Auch Borchert darf neue Seiten zeigen. Seine Liebe zur Klassik ist dabei weniger überraschend als seine Kontakte ins Rotlichtmilieu. Ihm mögen zwar Jugend und Fitness für eine Verfolgungsjagd fehlen, nicht jedoch der nötige Mut für eine Kletterpartie an der Fassade eines Nachtclubgebäudes, als er die Hintermänner beim konspirativen Gespräch belauschen will. Die Handlung erinnert dank der konsequenten Skrupellosigkeit der Verbrecher ohnehin an amerikanische Krimis: Kaum hat Borchert eine Prostituierte überzeugen können, gegen die Gangster auszusagen, wird sie auch schon ermordet.
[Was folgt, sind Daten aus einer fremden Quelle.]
Organism: Mus musculus (genes given as human orthologs)
Source: Harmonizome dataset MPO Gene-Phenotype Associations
Set type: phenotype
Association: gene-phenotype associations from phenotyping studies of knockout mice
Measurement: association by various assays depending on phenotype

Genes (776):
EPB41, IL10, ZC3H12A, CBX7, MAML1, DLL1, ACKR4, CYP19A1, RNASE10, ESR2, LDHA, VTCN1, ITGB2, GAPT, INPP5D, IL5, CHRNA7, SLC4A4, RBP1, JAK2, COL4A3, TET2, MITF, CLEC4G, RAD50,
IRF2, RASGRP1, SOCS1, SPNS2, NFKBIA, CCL13, NLRP6, STK17B, GPI, BBC3, ELMO1, STEAP4, AGR2, LILRB4, ABCG5, SPP1, NR1D2, CLDN18, NEDD4, CNOT3, IGLC1, SELL, ATAD5, E2F1, CARTPT,
RGS1, BCL10, PFKM, PEDS1, CD22, XCL1, ITFG2, MDM4, LRMDA, AIRE, GALNT1, NDFIP1, MYO1G, EPM2A, SETD1A, SPRED1, CDK6, CMKLR1, SLCO1A2, POMT1, FZD9, PNP, GPR15, PLAC8, NPC1,
RIC1, CD3E, LIF, TWSG1, HBZ, P2RX5, MTARC2, HAX1, ADD1, CYP1A1, URI1, TCF12, ZBTB7B, TNIP1, MS4A1, UNC13D, MGAT4B, NEDD4L, CX3CR1, TIMP2, SMPD1, TNFSF13, MPG, CD79A, ADIPOQ,
TGFB1, FBLIM1, CTSK, RHOH, RXFP2, GNAI2, PI16, ACE, BAX, IKZF1, PF4, CCR2, HR, THBS1, G6PC3, LCP2, IL2RG, DUSP4, TIPE2, MECOM, WDR37, ATM, NKX2-3, FCMR, B9D1,
B4GALT1, BCL2, SYTL1, OED, BHLHE40, LIMK2, C1orf198, RASA3, CTNNB1, ZFPM1, DSG3, LDLR, RELA, FOXP2, LTBR, DLK1, PRSS50, BCL2L11, UNC93B1, ITK, KITLG, HSD17B11, CHD7, RIGI, SERPINE1,
THBS2, ITGAD, GALR2, DEF6, PDCD1LG2, NFE2L2, TYROBP, LRRK1, PKLR, GFI1, ESR1, ICOS, FAHD2B, CXCR5, CIITA, CCNB2, LGALS3, IL7R, JAK3, IL10RB, AKAP13, AMPD3, MIR155, UBE2B, MIR181D,
LAG3, CD7, NPR3, TRPV5, TMEM127, PTPN22, MEFV, FOSL2, INS, ITGB5, SEMA4D, CDK5RAP2, IL27RA, TMUB1, AKAP9, CD274, MYO1E, RPA1, IL2, NLRP3, CTSG, CHRNA9, PLA2G4A, PRDM16, TNFRSF21,
PTPN11, TTLL1, SIGLEC1, MYC, BCL3, MRC1, ZNF318, MAPK14, KLHL6, LITAF, RHBDD3, TNFRSF25, PAG1, TRAF1, FBXO7, RUNX3, TIMD4, ALOX15, ADD2, GPR68, NQO1, BMF, AVPR1A, PLAT, FSHR,
VCAM1, HBP1, TBATA, ID1, CARD11, CAMP, NFIL3, MXD1, NCKAP1L, CTSV, PLEKHM2, CLEC2D, TRAF2, DIDO1, DIAPH1, BGLAP, DUSP10, ATP7B, RETREG3, E2F2, TIMP1, CCR5, FFAR2, FLI1, TBX21,
AR, SPHK1, SGPL1, KLF3, THEMIS, SIAE, SLC39A3, ADA, TIMMDC1, IAPP, TLR7, IRS1, SQSTM1, ABCG1, RALB, POSTN, TNFRSF11B, PIK3C2A, ARID4A, SAMSN1, SLC19A2, FASLG, ITPKB, ITGAL, NOD2,
SIPA1, GCNT1, GADD45A, MIR451A, IL15RA, PRF1, HAVCR1, DDX27, PITX3, SETDB1, BACH2, PILRA, CDKN2C, TCF4, GRAP, TPMT, CADM1, TGFBI, RELB, TUSC2, TSPAN33, MTOR, WDTC1, RRAS, RORC,
VCF1, TPP2, PKN1, SOCS3, NFE2, CBL, EPAS1, ABCB1, LEP, PTCRA, CLK1, LNX1, FECH, BLNK, REG3G, NRAS, NSUN2, TOB2, CELSR1, XPA, ADCYAP1, EXOC6, LGMN, SIGLEC8, CD59,
CCR6, KCNJ12, CDH17, CLCN7, B3GNT6, CTLA4, MIR144, COL10A1, GGT1, LILRB3, CD300A, MMP19, TP53BP1, BAG1, IRF4, EPB42, MIR122, SIRT7, EP300, CD36, KDM5A, SLX4, S1PR1, KRAS, ABL1,
RTBDN, FCGR2A, RUNX1, CCR3, DNMT3B, ZBTB46, MARK2, WAS, IFI44, HP1BP3, PTPRC, ARID5A, VAV1, KLF13, GSN, SYK, CSF1, ANXA7, SLC40A1, ATP4A, PLA2G15, AICDA, SCARF1, NPY1R, BCL6B,
ALG13, HBA1, SUZ12, GPR55, CD27, SMS, NCR1, IER3, BTK, TCF3, RUVBL2, SH2B3, TIPARP, CD247, NFATC1, MMP9, CD8A, SPTB, RRM2B, LCN2, FARSA, IRAK3, PRDX2, MPO, CORO1A,
E2F4, CNN2, RC3H1, CHD2, CXCR2, SH2B2, SIT1, ZP1, IGKC, ZAP70, CEBPE, FLT3LG, HSPG2, P2RX7, MAP4K5, IL20RB, MPZ, ZEB1, NOS2, RAF1, GCNT4, ZC3H12D, PRDX1, ZDHHC13, SCTR,
IL2RA, IKZF3, NFKBIB, USP42, CISH, TCF7, TBXT, HMGB3, BANK1, TMEM98, OTUD7B, ADGRB1, SLC29A3, SSBP2, EBF1, DGKZ, DZANK1, CD200, PTPN2, INPP4B, MYL12A, CRTAM, SLC35C1, TNFSF12, CBFA2T3,
WDR1, PRPSAP2, S1PR2, ITGB3, PIK3CD, PLCD1, HLA-DOA, MUC2, PTPN13, REL, TNF, GIMAP6, PPP5C, ARHGEF4, PAX1, PROX1, PCSK1, CR2, FUT4, GNRH1, BCL6, NPM1, RAG2, ETS1, CCR7,
LAMA4, PRKCD, BIRC3, TAP1, CDH5, TANK, PRKG1, PTPN6, PAWR, FLNA, CLEC10A, MAPKAPK2, STK4, CD4, SPI1, IL17F, LYN, ELMOD1, PAX5, CBFB, FOXP3, TLR8, IDE, HLA-A, XRCC5,
TNFRSF13B, GNPTAB, CXCL6, FCGR2B, ASXL1, MPZL2, FOXN1, ITGAM, ELF4, IL13RA1, CDKN1B, NGFR, POLB, TOMM5, ANPEP, IL9R, TOM1L2, CDKN2A, PIK3CG, MAP3K14, CD47, SLC11A2, RAC2, BNIP3L, ARL4D,
PLCG2, XBP1, SHARPIN, MIER1, TLR2, SIRT2, HPRT1, BBS5, CD19, PPIA, ARHGEF1, IL13, HLA-DQA1, NEDD9, RASSF5, NCOR2, LEPR, MAN2A1, SEPTIN8, ACSL3, CTSE, TCIRG1, RAG1, TNFRSF11A, IRF8,
TRAF3IP2, DOK3, SELP, DUSP1, UROS, FAS, IL33R, TMC6, RABGEF1, CSF1R, FOXO3, TNFRSF8, IL25, NFKB1, ZFP36, HCK, SOS1, LTB, MCM4, BCR, TNFSF15, TRIB1, PLAU, PTTG1, GHRHR,
NCOA3, HK1, STEAP3, GATA1, CD79B, SLC20A1, ENC1, ULK1, PDLIM7, PLA2G2D, TFRC, MPL, FGG, SPINK5, XPNPEP1, RNF168, LTA, EN1, NLRC3, ENTPD7, LSP1, NFATC2, MPI, ADGRF5, CPAP,
AGTR1, MED18, IGHM, FBN1, DKK2, CD74, DCK, ZNF175, STAT1, SUMF1, TBK1, TTC7A, CYLD, RGS3, SLC4A1, PEX3, LIG1, TWF1, EPS15, HYAL2, EPOR, ARID5B, KLF15, IL2RB, IL36RN,
CHST1, CCND3, PRMT3, CLCA1, PTPRJ, B2M, CDKN1A, ADGRE5, WTAP, PREX1, IL4R, CASP8, IL17A, KMT2E, SACK1G, ABRAXAS2, PARP14, EIF2B5, CD69, NQO2, TNFAIP3, SELPLG, VPREB1, CDKN2B, LAT2,
TNFSF13B, IL18, RHBDF2, IFNAR1, CREBBP, SETD5, CCR9, FES, IL17RA, C4A, KMT2A, CYBC1, KIT, GFUS, PRKAA1, PRKCH, PKNOX1, ASL, CD5, HLA-DQB1, IL4, ST6GAL1, TESPA1, MYD88, GIMAP1-GIMAP5,
RUNX2, LAT, PTGS2, LCAT, ANK1, MTUS1, AHSP, CCR4, NF1, ICAM1, SMC3, NBEAL2, USP25, SH3BP2, FARP2, FOS, DCC, NFKB2, CD40LG, BCL11A, MYB, MTSS1, PRKAG1, ADRM1, THRB,
GPRC5C, TGM2, MAPRE3, FGF2, MGAT2, SFTPD, MYSM1, PDCD1, BCL11B, BCLAF1, GSE1, IFNG, MADCAM1, RHBDF1, FGFR3, SAMD9L, AKR1A1, NDFIP2, USP21, SH2D1A, EGR1, TXNIP, LECT2, DGKA, BMAL1,
VHL, SGMS1, PRKDC, RGS13, CDS2, XRCC6, HELLS, TNFRSF10A, LIFR, MIR150, HMGN5, CD72, BST1, MAVS, GRAP2, APOE, LAIR1, MCPH1, DMTN, CLIC1, CERK, SMAP1, IRF1, VCP, HRG,
LGALS9B, SPTA1, TRIB2, MIR223, SPHK2, SELE, CXCR4, FLT3, IL6ST, PPM1D, SMAD3, BUB1, EGLN1, SIGLEC10, CD48, JAK1, TLX1, JAM3, ZBTB1, ZNF205, PTGDR2, BAK1, SETMAR, ID3, PTCH2,
CTNNA2

Set: increased hematopoietic cell number
greater than expected number of cells of the hematopoietic lineage (Mammalian Phenotype Ontology, MP_0011181)
Link: http://www.informatics.jax.org/searches/Phat.cgi?id=MP:0011181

Richters Inszenierung genügt erneut hohen Ansprüchen, zumal jede einzelne Szene nicht zuletzt dank kleiner Details, die für die Handlung nicht weiter wichtig sind, sehr durchdacht wirkt.
Im Anschluss um 23.40 Uhr zeigt der WDR "Borchert und der verlorene Sohn", ebenfalls von Richter: Nachdem Anwalt Borchert das Lösegeld übergeben hat, wird der entführte Sohn eines alten Freundes wieder freigelassen. Die Polizei macht das Opfer jedoch zum Täter: Angeblich hat der junge Mann das alles bloß inszeniert. Als die Leichen der Kidnapper gefunden werden, gilt er auch noch als Mörder. Der Film verliert jedoch ganz erheblich an Reiz, weil viel zu früh völlig klar ist, wer hinter der ganzen Sache steckt. Ein zweites Manko ist die Schnittfrequenz: Aus unerfindlichen Gründen sind viele Szenen regelrecht zerstückelt. Was in spannungsgeladenen Momenten plausibel ist, wirkt bei ruhigen Dialogen komplett unangebracht und sorgt nur für Hektik. Das Ensemble mit Uwe Kockisch als Patriarch und Götz Otto als Unterweltgröße ist dafür umso sehenswerter.